### YOUR INSTRUCTIONS:
Copy out the lines of the records below, and only those lines, from the one with "Genes: IE7_RS26920 or IE7_RS26925" through the one with "NAD+ + trans-3-Chloro-2-propene-1-ol", exactly as they appear.

### EXERCISE DATA:
:::::

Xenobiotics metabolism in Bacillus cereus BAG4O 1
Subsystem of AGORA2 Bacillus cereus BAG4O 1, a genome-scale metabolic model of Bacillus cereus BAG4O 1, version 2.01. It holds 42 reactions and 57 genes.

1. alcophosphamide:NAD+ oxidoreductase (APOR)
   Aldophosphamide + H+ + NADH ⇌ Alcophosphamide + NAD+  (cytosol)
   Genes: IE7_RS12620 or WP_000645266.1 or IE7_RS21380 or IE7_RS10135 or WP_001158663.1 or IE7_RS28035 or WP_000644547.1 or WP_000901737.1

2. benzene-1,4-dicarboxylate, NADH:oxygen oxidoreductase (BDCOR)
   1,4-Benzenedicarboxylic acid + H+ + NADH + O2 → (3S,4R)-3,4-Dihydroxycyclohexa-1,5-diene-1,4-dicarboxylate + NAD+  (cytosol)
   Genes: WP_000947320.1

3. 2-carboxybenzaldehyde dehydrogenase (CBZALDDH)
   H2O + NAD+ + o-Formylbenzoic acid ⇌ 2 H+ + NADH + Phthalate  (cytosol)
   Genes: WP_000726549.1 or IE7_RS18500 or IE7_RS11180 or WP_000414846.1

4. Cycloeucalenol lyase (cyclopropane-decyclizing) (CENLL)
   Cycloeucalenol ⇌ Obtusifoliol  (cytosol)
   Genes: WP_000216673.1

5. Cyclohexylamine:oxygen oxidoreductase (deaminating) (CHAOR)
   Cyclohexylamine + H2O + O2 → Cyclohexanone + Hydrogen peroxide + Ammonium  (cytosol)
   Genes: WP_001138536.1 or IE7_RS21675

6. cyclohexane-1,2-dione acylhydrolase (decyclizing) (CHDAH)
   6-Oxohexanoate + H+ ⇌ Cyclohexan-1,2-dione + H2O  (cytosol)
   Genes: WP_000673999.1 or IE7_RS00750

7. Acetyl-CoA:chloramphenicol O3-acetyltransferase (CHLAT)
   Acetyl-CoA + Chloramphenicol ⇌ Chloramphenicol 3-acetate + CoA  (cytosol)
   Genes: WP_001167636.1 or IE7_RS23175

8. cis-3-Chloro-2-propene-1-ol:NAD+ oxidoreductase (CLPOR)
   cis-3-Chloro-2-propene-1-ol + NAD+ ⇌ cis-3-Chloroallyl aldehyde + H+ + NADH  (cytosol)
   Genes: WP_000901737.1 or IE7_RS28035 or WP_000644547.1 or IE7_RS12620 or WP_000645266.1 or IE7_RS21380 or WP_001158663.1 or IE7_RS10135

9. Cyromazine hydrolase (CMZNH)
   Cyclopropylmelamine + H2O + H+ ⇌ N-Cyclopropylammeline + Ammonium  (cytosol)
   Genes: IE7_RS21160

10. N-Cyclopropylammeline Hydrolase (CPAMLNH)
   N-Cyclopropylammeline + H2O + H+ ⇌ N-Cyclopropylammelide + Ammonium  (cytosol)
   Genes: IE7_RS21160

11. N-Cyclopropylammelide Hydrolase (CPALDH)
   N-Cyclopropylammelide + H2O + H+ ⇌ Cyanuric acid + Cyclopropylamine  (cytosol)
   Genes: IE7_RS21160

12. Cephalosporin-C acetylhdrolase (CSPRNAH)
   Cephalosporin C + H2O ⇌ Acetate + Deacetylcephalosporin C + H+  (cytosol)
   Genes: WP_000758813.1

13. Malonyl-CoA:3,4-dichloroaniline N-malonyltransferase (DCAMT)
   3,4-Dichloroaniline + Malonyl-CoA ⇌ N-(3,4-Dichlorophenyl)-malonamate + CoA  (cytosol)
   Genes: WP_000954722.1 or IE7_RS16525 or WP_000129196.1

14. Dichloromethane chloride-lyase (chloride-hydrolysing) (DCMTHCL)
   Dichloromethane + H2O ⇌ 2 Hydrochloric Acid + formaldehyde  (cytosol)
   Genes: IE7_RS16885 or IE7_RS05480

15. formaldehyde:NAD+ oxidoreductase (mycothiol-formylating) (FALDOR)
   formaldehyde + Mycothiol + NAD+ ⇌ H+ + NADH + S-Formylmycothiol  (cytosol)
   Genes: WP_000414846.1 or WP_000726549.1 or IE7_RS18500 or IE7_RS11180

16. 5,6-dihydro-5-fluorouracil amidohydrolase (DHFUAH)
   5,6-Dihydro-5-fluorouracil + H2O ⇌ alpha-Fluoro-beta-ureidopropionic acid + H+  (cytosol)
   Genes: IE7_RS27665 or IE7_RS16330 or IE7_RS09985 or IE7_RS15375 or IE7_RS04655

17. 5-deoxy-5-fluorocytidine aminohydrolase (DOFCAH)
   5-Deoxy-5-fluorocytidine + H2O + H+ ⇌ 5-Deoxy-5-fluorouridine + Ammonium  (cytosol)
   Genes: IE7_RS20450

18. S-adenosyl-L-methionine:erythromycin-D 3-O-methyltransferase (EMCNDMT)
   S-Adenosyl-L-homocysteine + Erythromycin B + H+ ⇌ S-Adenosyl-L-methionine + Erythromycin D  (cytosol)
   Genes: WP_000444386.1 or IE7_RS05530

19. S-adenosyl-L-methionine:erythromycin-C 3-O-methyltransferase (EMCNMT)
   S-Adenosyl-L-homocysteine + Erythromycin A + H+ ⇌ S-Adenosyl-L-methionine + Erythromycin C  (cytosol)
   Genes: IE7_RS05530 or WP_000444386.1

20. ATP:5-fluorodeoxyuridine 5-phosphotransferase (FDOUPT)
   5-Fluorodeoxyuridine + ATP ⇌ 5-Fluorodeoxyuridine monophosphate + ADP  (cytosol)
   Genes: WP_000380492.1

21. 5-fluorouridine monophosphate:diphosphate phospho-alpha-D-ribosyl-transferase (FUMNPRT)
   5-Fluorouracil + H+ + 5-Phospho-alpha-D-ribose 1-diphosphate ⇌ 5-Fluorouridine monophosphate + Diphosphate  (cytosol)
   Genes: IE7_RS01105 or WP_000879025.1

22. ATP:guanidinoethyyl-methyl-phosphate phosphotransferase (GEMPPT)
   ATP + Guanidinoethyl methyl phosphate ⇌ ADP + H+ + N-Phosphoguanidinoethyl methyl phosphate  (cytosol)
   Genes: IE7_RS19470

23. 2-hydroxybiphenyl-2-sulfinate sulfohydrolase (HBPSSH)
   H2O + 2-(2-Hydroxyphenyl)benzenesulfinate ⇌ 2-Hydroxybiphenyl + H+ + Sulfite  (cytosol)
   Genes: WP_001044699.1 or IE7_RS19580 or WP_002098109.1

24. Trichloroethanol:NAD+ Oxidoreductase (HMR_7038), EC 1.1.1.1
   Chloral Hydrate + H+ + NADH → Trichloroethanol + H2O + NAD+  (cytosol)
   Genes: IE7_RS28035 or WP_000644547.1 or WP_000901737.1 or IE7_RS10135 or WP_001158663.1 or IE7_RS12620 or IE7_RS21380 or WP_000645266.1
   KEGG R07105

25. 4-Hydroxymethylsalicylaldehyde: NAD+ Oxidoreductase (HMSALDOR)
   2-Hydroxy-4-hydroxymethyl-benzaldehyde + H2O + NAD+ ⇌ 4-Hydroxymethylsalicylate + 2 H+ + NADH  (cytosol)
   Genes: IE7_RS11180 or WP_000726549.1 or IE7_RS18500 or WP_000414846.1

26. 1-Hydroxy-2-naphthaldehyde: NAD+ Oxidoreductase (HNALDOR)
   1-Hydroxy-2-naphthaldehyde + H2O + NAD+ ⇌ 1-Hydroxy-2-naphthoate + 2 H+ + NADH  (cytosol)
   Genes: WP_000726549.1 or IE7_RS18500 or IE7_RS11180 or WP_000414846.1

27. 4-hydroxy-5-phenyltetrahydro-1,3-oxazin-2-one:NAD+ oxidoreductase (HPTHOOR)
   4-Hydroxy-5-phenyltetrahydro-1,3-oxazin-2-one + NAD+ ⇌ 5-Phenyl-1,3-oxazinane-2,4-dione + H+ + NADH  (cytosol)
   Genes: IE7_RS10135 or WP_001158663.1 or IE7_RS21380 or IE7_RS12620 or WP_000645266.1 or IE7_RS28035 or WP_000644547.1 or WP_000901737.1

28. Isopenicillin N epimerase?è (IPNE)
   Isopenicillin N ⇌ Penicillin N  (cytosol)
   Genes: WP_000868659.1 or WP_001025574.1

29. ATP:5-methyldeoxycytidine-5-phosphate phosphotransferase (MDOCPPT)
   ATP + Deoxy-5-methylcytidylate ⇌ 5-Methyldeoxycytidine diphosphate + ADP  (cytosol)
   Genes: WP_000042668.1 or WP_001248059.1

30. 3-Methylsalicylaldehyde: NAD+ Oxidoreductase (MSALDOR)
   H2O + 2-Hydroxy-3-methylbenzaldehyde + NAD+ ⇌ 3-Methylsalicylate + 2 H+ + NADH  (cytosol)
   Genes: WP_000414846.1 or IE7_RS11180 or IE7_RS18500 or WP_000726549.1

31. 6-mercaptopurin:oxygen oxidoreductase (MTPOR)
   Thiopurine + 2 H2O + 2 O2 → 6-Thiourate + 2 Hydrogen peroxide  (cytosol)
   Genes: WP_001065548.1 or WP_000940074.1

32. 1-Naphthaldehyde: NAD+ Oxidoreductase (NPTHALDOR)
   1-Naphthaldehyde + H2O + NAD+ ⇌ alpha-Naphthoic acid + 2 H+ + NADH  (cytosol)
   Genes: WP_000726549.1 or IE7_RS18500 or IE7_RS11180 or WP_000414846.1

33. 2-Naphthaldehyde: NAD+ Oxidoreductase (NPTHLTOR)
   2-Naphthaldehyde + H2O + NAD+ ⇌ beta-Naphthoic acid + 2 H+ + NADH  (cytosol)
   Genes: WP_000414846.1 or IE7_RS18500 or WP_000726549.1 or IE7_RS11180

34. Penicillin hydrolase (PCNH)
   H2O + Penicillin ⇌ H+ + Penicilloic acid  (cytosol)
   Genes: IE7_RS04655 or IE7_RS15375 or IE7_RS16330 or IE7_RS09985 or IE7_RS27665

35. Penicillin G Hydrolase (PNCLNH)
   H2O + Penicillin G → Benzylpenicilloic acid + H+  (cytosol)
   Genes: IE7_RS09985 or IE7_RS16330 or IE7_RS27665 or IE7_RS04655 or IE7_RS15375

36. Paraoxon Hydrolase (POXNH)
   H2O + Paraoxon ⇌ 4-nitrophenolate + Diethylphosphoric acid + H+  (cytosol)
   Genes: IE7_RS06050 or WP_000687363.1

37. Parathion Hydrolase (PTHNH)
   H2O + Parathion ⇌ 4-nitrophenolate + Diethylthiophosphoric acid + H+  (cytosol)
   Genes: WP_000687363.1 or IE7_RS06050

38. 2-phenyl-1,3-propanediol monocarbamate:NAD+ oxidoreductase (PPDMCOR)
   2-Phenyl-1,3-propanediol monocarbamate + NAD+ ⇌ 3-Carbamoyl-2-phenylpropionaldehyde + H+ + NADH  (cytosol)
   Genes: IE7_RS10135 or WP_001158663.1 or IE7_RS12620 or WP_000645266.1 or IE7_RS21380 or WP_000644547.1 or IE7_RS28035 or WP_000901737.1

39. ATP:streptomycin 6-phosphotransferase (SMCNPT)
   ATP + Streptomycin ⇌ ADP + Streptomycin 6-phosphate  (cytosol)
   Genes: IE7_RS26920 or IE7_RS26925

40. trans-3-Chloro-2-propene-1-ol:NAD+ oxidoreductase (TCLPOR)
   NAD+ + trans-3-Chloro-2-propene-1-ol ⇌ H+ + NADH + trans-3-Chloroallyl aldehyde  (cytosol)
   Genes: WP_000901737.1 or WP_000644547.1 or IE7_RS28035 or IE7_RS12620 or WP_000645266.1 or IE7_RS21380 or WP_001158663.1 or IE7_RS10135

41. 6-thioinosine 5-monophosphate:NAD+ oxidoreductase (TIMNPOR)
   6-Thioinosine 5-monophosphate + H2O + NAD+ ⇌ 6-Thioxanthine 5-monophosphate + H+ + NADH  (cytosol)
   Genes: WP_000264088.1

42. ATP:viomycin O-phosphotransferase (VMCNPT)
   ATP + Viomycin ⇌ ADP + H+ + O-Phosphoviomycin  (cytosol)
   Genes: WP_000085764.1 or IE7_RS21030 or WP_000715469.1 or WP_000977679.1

:::::

### TASK SOLUTION:
   Genes: IE7_RS26920 or IE7_RS26925

40. trans-3-Chloro-2-propene-1-ol:NAD+ oxidoreductase (TCLPOR)
   NAD+ + trans-3-Chloro-2-propene-1-ol ⇌ H+ + NADH + trans-3-Chloroallyl aldehyde  (cytosol)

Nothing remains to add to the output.